Context: The relationship between monetary policy and inflation is not reliable in a crisis, creating a classical problem for the central bank.
Role of Monetary Policy Framework 2015:
Flexible Inflation Targeting (FIT): was formally adopted in India
The Central Government, in consultation with the RBI, notified the inflation target of 4.0% - with 6.0% and 2.0% as the upper and lower tolerance levels.
Inflation target applicable from August 5, 2016, to March 31, 2021.
In case of failure to sustain the targets, RBI would send a report to the central government stating the reasons for its failure and propose remedial measures to be taken.
Issues with the FIT regime in recent times:
Inflation consistently higher than 6% mark: since December 2019 with the exception of March 2020.
Given the limited lockdown and its re-imposition – supply shocks may continue until the COVID situation improve.
Continuing deceleration even before the pandemic:
Indian growth had been decelerating over the last eight quarters, and the January–March 2020 quarter saw a low growth rate of 3.1%.
Liquidity conditions have been kept in the surplus mode since June 2019.
Negative apprehension of the pandemic: Lowest growth in 40 years
The International Monetary Fund in its June 25 projections has placed Indian growth for 2020-21 at (-) 4.5%
Provision of sizeable monetary stimulus: to rejuvenate the depressed economy.

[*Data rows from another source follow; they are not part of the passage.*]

35. 3-oxoacyl-[acyl-carrier-protein] synthase (n-C16:1) (3OAS161), EC 2.3.1.41
   H+ + Malonyl-[acyl-carrier protein] + Cis-tetradec-7-enoyl-[acyl-carrier protein] (n-C14:1) => 3-oxo-cis-palm-9-eoyl-[acyl-carrier protein] + Acyl carrier protein + CO2  (cytosol)
   Genes: fabB or VK682_RS10115 or fabF or WP_089851169.1

36. 3-oxoacyl-[acyl-carrier-protein] reductase (n-C16:1) (3OAR161), EC 1.1.1.100
   3-oxo-cis-palm-9-eoyl-[acyl-carrier protein] + H+ + Nicotinamide adenine dinucleotide phosphate - reduced => (R)-3-hydroxy-cis-palm-9-eoyl-[acyl-carrier protein] + Nicotinamide adenine dinucleotide phosphate  (cytosol)
   Genes: phbB or WP_089845201.1 or WP_089845413.1 or fabG or WP_089850307.1

37. 3-hydroxyacyl-[acyl-carrier-protein] dehydratase (n-C16:1) (3HAD161), EC 4.2.1.61
   (R)-3-hydroxy-cis-palm-9-eoyl-[acyl-carrier protein] => H2O + Trans-3-cis-9-palmitoleoyl-[acyl-carrier protein]  (cytosol)
   Genes: WP_089845923.1 or fabZ

38. Enoyl-[acyl-carrier-protein] reductase (NADH) (n-C16:1) (EAR161x), EC 1.3.1.9
   H+ + Nicotinamide adenine dinucleotide - reduced + Trans-3-cis-9-palmitoleoyl-[acyl-carrier protein] => Cis-hexadec-9-enoyl-[acyl-carrier protein] (n-C16:1) + Nicotinamide adenine dinucleotide  (cytosol)
   Genes: WP_089847371.1

39. 3-oxoacyl-[acyl-carrier-protein] synthase (n-C18:1) (3OAS181), EC 2.3.1.179
   H+ + Cis-hexadec-9-enoyl-[acyl-carrier protein] (n-C16:1) + Malonyl-[acyl-carrier protein] => 3-oxo-cis-vacc-11-enoyl-[acyl-carrier protein] + Acyl carrier protein + CO2  (cytosol)
   Genes: fabB or VK682_RS10115 or fabF or WP_089851169.1

40. 3-oxoacyl-[acyl-carrier-protein] reductase (n-C18:1) (3OAR181), EC 1.1.1.100
   3-oxo-cis-vacc-11-enoyl-[acyl-carrier protein] + H+ + Nicotinamide adenine dinucleotide phosphate - reduced => (R)-3-hydroxy-cis-vacc-11-enoyl-[acyl-carrier protein] + Nicotinamide adenine dinucleotide phosphate  (cytosol)
   Genes: phbB or WP_089845201.1 or WP_089845413.1 or fabG or WP_089850307.1

41. 3-hydroxyacyl-[acyl-carrier-protein] dehydratase (n-C18:1) (3HAD181), EC 4.2.1.61
   (R)-3-hydroxy-cis-vacc-11-enoyl-[acyl-carrier protein] => H2O + Trans-3-cis-11-vacceoyl-[acyl-carrier protein]  (cytosol)
   Genes: WP_089845923.1 or fabZ

42. Enoyl-[acyl-carrier-protein] reductase (NADH) (n-C18:1) (EAR181x), EC 1.3.1.9
   H+ + Nicotinamide adenine dinucleotide - reduced + Trans-3-cis-11-vacceoyl-[acyl-carrier protein] => Nicotinamide adenine dinucleotide + Cis-octadec-11-enoyl-[acyl-carrier protein] (n-C18:1)  (cytosol)
   Genes: WP_089847371.1

43. Enoyl-[acyl-carrier-protein] reductase (NADPH) (n-C18:1) (EAR181y), EC 1.3.1.10
   H+ + Nicotinamide adenine dinucleotide phosphate - reduced + Trans-3-cis-11-vacceoyl-[acyl-carrier protein] => Nicotinamide adenine dinucleotide phosphate + Cis-octadec-11-enoyl-[acyl-carrier protein] (n-C18:1)  (cytosol)
   Genes: WP_089847371.1 or WP_089851922.1

44. Acyl-[acyl-carrier-protein] synthetase  (n-C16:0) (AACPS3), EC 6.2.1.20
   Acyl carrier protein + ATP + Hexadecanoate (n-C16:0) => AMP + Palmitoyl-ACP (n-C16:0ACP) + Diphosphate  (cytosol)
   Genes: WP_089843219.1

45. Acyl-[acyl-carrier-protein] synthetase  (n-C16:1) (AACPS4)
   Acyl carrier protein + ATP + Hexadecenoate (n-C16:1) => AMP + Cis-hexadec-9-enoyl-[acyl-carrier protein] (n-C16:1) + Diphosphate  (cytosol)
   Genes: WP_089843219.1

46. Acyl-[acyl-carrier-protein] synthetase  (n-C18:1) (AACPS5)
   Acyl carrier protein + ATP + Octadecenoate (n-C18:1) => AMP + Cis-octadec-11-enoyl-[acyl-carrier protein] (n-C18:1) + Diphosphate  (cytosol)
   Genes: WP_089843219.1

47. Acyl-[acyl-carrier-protein] synthetase  (n-C18:0) (AACPS6), EC 6.2.1.20
   Acyl carrier protein + ATP + Octadecanoate (n-C18:0) => AMP + Octadecanoyl-ACP (n-C18:0ACP) + Diphosphate  (cytosol)
   Genes: WP_089843219.1

48. Acyl-[acyl-carrier-protein] synthetase  (n-C12:0) (AACPS7), EC 6.2.1.
   Acyl carrier protein + ATP + Dodecanoate (n-C12:0) => AMP + Dodecanoyl-ACP (n-C12:0ACP) + Diphosphate  (cytosol)
   Genes: WP_089843219.1

49. Acyl-[acyl-carrier-protein] synthetase  (n-C8:0) (AACPS9), EC 6.2.1.
   Acyl carrier protein + ATP + Octanoate (n-C8:0) => AMP + Octanoyl-ACP (n-C8:0ACP) + Diphosphate  (cytosol)
   Genes: WP_089843219.1

50. Enoyl-[acyl-carrier-protein] reductase (NADPH) (n-C16:1) (EAR161y), EC 1.3.1.10
   H+ + Nicotinamide adenine dinucleotide phosphate - reduced + Trans-3-cis-9-palmitoleoyl-[acyl-carrier protein] => Cis-hexadec-9-enoyl-[acyl-carrier protein] (n-C16:1) + Nicotinamide adenine dinucleotide phosphate  (cytosol)
   Genes: WP_089847371.1 or WP_089851922.1

51. Enoyl-[acyl-carrier-protein] reductase (NADPH) (n-C16:0) (EAR160y), EC 1.3.1.10
   H+ + Nicotinamide adenine dinucleotide phosphate - reduced + Trans-Hexadec-2-enoyl-[acyl-carrier protein] => Nicotinamide adenine dinucleotide phosphate + Palmitoyl-ACP (n-C16:0ACP)  (cytosol)
   Genes: WP_089847371.1 or WP_089851922.1

52. Enoyl-[acyl-carrier-protein] reductase (NADPH) (n-C14:0) (EAR140y), EC 2.3.1.86
   H+ + Nicotinamide adenine dinucleotide phosphate - reduced + Trans-Tetradec-2-enoyl-[acyl-carrier protein] => Myristoyl-ACP (n-C14:0ACP) + Nicotinamide adenine dinucleotide phosphate  (cytosol)
   Genes: WP_089847371.1 or WP_089851922.1

53. Enoyl-[acyl-carrier-protein] reductase (NADPH) (n-C12:0) (EAR120y), EC 2.3.1.86
   H+ + Nicotinamide adenine dinucleotide phosphate - reduced + Trans-Dodec-2-enoyl-[acyl-carrier protein] => Dodecanoyl-ACP (n-C12:0ACP) + Nicotinamide adenine dinucleotide phosphate  (cytosol)
   Genes: WP_089847371.1 or WP_089851922.1

54. Enoyl-[acyl-carrier-protein] reductase (NADPH) (n-C10:0) (EAR100y), EC 2.3.1.86
   H+ + Nicotinamide adenine dinucleotide phosphate - reduced + Trans-Dec-2-enoyl-[acyl-carrier protein] => Decanoyl-ACP (n-C10:0ACP) + Nicotinamide adenine dinucleotide phosphate  (cytosol)
   Genes: WP_089847371.1 or WP_089851922.1

55. Trans-2-decenoyl-ACP isomerase (T2DECAI)
   Trans-Dec-2-enoyl-[acyl-carrier protein] <=> Cis-dec-3-enoyl-[acyl-carrier protein] (n-C10:1)  (cytosol)
   Genes: WP_089845923.1 or fabZ

56. 3-oxoacyl-[acyl-carrier-protein] synthase (n-C12:1) (3OAS121), EC 2.3.1.41
   Cis-dec-3-enoyl-[acyl-carrier protein] (n-C10:1) + H+ + Malonyl-[acyl-carrier protein] => 3-oxo-cis-dodec-5-enoyl-[acyl-carrier protein] + Acyl carrier protein + CO2  (cytosol)
   Genes: fabB or VK682_RS10115 or fabF or WP_089851169.1

57. 3-oxoacyl-[acyl-carrier-protein] reductase (n-C12:1) (3OAR121), EC 1.1.1.100
   3-oxo-cis-dodec-5-enoyl-[acyl-carrier protein] + H+ + Nicotinamide adenine dinucleotide phosphate - reduced => (R)-3-hydroxy-cis-dodec-5-enoyl-[acyl-carrier protein] + Nicotinamide adenine dinucleotide phosphate  (cytosol)
   Genes: phbB or WP_089845201.1 or WP_089845413.1 or fabG or WP_089850307.1

58. 3-hydroxyacyl-[acyl-carrier-protein] dehydratase (n-C12:1) (3HAD121), EC 4.2.1.61
   (R)-3-hydroxy-cis-dodec-5-enoyl-[acyl-carrier protein] => H2O + Trans-3-cis-5-dodecenoyl-[acyl-carrier protein]  (cytosol)
   Genes: WP_089845923.1 or fabZ

59. Enoyl-[acyl-carrier-protein] reductase (NADH) (n-C12:1) (EAR121x), EC 1.3.1.9
   H+ + Nicotinamide adenine dinucleotide - reduced + Trans-3-cis-5-dodecenoyl-[acyl-carrier protein] => Cis-dodec-5-enoyl-[acyl-carrier protein] (n-C12:1) + Nicotinamide adenine dinucleotide  (cytosol)
   Genes: WP_089847371.1

60. 3-oxoacyl-[acyl-carrier-protein] synthase (n-C14:1) (3OAS141), EC 2.3.1.41
   Cis-dodec-5-enoyl-[acyl-carrier protein] (n-C12:1) + H+ + Malonyl-[acyl-carrier protein] => 3-oxo-cis-myristol-7-eoyl-[acyl-carrier protein] + Acyl carrier protein + CO2  (cytosol)
   Genes: fabB or VK682_RS10115 or fabF or WP_089851169.1

61. 3-oxoacyl-[acyl-carrier-protein] reductase (n-C14:1) (3OAR141), EC 1.1.1.100
   3-oxo-cis-myristol-7-eoyl-[acyl-carrier protein] + H+ + Nicotinamide adenine dinucleotide phosphate - reduced => (R)-3-hydroxy-cis-myristol-7-eoyl-[acyl-carrier protein] + Nicotinamide adenine dinucleotide phosphate  (cytosol)
   Genes: phbB or WP_089845201.1 or WP_089845413.1 or fabG or WP_089850307.1

62. 3-hydroxyacyl-[acyl-carrier-protein] dehydratase (n-C14:1) (3HAD141), EC 4.2.1.61
   (R)-3-hydroxy-cis-myristol-7-eoyl-[acyl-carrier protein] => H2O + Trans-3-cis-7-myristoleoyl-[acyl-carrier protein]  (cytosol)
   Genes: WP_089845923.1 or fabZ

63. Enoyl-[acyl-carrier-protein] reductase (NADH) (n-C14:1) (EAR141x), EC 1.3.1.9
   H+ + Nicotinamide adenine dinucleotide - reduced + Trans-3-cis-7-myristoleoyl-[acyl-carrier protein] => Nicotinamide adenine dinucleotide + Cis-tetradec-7-enoyl-[acyl-carrier protein] (n-C14:1)  (cytosol)
   Genes: WP_089847371.1

64. Enoyl-[acyl-carrier-protein] reductase (NADPH) (n-C14:1) (EAR141y), EC 1.3.1.10
   H+ + Nicotinamide adenine dinucleotide phosphate - reduced + Trans-3-cis-7-myristoleoyl-[acyl-carrier protein] => Nicotinamide adenine dinucleotide phosphate + Cis-tetradec-7-enoyl-[acyl-carrier protein] (n-C14:1)  (cytosol)
   Genes: WP_089847371.1 or WP_089851922.1
MapMan bin: Nutrient uptake > nitrogen assimilation > nitrate assimilation > nitrite reductase
Species: Oryza alta
Database: MapMan bin assignment (PLAZA 5.0)
Identifier: 25.1.3.2
Parent terms: is a Nutrient uptake > nitrogen assimilation > nitrate assimilation

Genes assigned to this bin (2):
- GWHGAZTO072575
- GWHGAZTO020960
# RNA biosynthesis > RNA polymerase III-dependent transcription > TFIIIe transcription factor complex > component RPC34

Organism: Daucus carota
Source: MapMan bin assignment (PLAZA 5.0)

Genes assigned to this bin (2):
- DCAR_002196
- DCAR_030901

Identifier: 15.4.5.2
Parent terms: is a RNA biosynthesis > RNA polymerase III-dependent transcription > TFIIIe transcription factor complex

RBI since February aggregated to about Rs 9.57 trillion (equivalent to about 4.7% of 2019-20 nominal GDP).
Way Forward:
RBI should stick to FIT regime: Even though high inflation can pose a dilemma of whether to prolong stimulus or pause rate cut cycle, RBI should take appropriate action as the future unfolds.
Place monetary policy decisions under an escape clause: similar to the Fiscal Responsibility and Budget Management Act, that allows the government to borrow money in exceptional circumstances.